I then called the lapband doctor.  He has retired-like completely…gone.  He was also much older than I thought because they told me how old he was over the phone!!  The nurse practicioner that I saw a few times is still there thank goodness and I am scheduled to see her.  I will miss my doctor :(.  Now here is the makes no sense part.  I called was put through to a nurse.  Told her that I needed to have an upper GI scheduled , that I had frequent shoulder pain and that I was dealing with gyno issues that were making it all more difficult.  I asked if we could just schedule it all together and she said-no you need to come in and schedule with the nurse practicioner first and then perhaps to for the upper GI..then…said she would call me back to make the appointment!!!  WTF???  Does no one keep a schedule in front of them anymore???

How much work time is wasted on phone tag and call backs?


Monday, July 7, 2014

New News-

Hello hello-

There is news on the band front.

I have been ill.  The menopause junk that I was dealing with 6 years ago is all back and being a pain in my backside.  After treating the excessive bleeding, getting through hot flashes and going into what I thought was a year of menopause  I have been told I was apparently not experiencing it.

Last Fall my normal cycle returned right about the time my 12 year old went into puberty.  Over the last year-ish stuff has returned to my pre-menopause normality until April when the excessive bleeding returned.  I called and my G.P. She called in a new prescription for birth control (the hormones helped last time).  This worked for a couple of months and then whammo it all came back.  now after at least a few months of this on again off again bleeding my iron is way low and I am sooo tired all of the time.  I have gone into a specialist who wants to redo most of the tests they did 6 years ago (including a biopsy--eek).  Wish me luck for tomorrow-Last time this was the most painful test I have ever experienced and I have had some doozies.

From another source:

Pathway figure: Porcine IKKE is involved in the STING-induced type I IFN antiviral response of the cytosolic DNA signaling pathway
Paper: Porcine IKKε is involved in the STING-induced type I IFN antiviral response of the cytosolic DNA signaling pathway. Jia Luo, et al. J Biol Chem. 2023 Oct;299(10):105213. PMC10520887, F9
Text mining of the figure suggests these Homo sapiens genes: IRF3, CGAS, TBK1

Caption: The schematic diagram of pIKKε together with pTBK1 to mediate porcine cGAS–STING pathway–induced type I interferon response. DNA virus infects cells and releases viral nucleic acid into cells. ① cGAS recognizes and binds with the dsDNA, and the activated cGAS utilizes GTP and ATP to synthesize 2′3′-cGAMP. ② 2′3′-cGAMP, as a second messenger, binds with STING and causes its oligomerization and translocation from ER. ③ The oligomerized STING recruits TBK1 as well as IKKε via the conserved TBK1-binding motif (TBM) of C-terminal tail (CTT). ④ Both TBK1 and IKKε are activated and phosphorylate the Ser365 in the conserved pLxIS motif of CTT, allowing recruiting IRF3 on its IRF3 association domain (IAD). ⑤ The phosphorylated IRF3 translocates into cell nucleus to induce the production of type I IFNs. cGAS, cyclic GMP–AMP synthase; ER, endoplasmic reticulum; IFN, interferon; pIKKε, porcine IKKε; pTBK1, phosphorylated TANK-binding kinase 1; STING, stimulator of interferon genes.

Meanwhile my band has been very tight.  I am not sure if this is a hormonal reaction (it always tightens up during my period).  It makes sense that a never ending period might mean a never ending tight band.  This tightness coupled with my super tiredness makes for an unhappy Tina.  I cannot seem to get enough good quality protein in which cannot be helping the low iron  problem.  Eventually I get so hungry that I look for anything to fill the void--and that usually means poor quality sliders in the late night…which then means upset tummy when I sleep.  In the morning my band is already irritated from this. and the cycle repeats itself over and over.

I decided that I should probably go in to see my lapband surgeon and gave him a call.  When I made the call today I was told that HE has left the practice!!!  They said they could not tell me where he had gone or even if he had left the university hospital where I had my surgery.  They said they would send word to my doctor and ask him if he would see me.  I had heard a few months ago through the grapevine that he had given up surgery.  This is OK because i want to consult with him about my current issues not have an op…I hope I can find him.

The last time I saw my lapband doc. he said that I would need a full work up before I came in for another fill.  I am thinking it would be wise to do this anyway.  In addition at 50 I am supposed to undergo my first colonoscopy (oh joy).  Have any of you had one of those post band?  I am rather worried about how I can possibly get through the cleaning out process necessary.  I figured it would be wise to see my surgeon about all of these things.

Other than the pile of poo I have written above life is fine.  The term ended and I am transitioning to just running the yarn store (Who knows if I will ever be able to say no to offers) but right now…just the one job is suiting me well.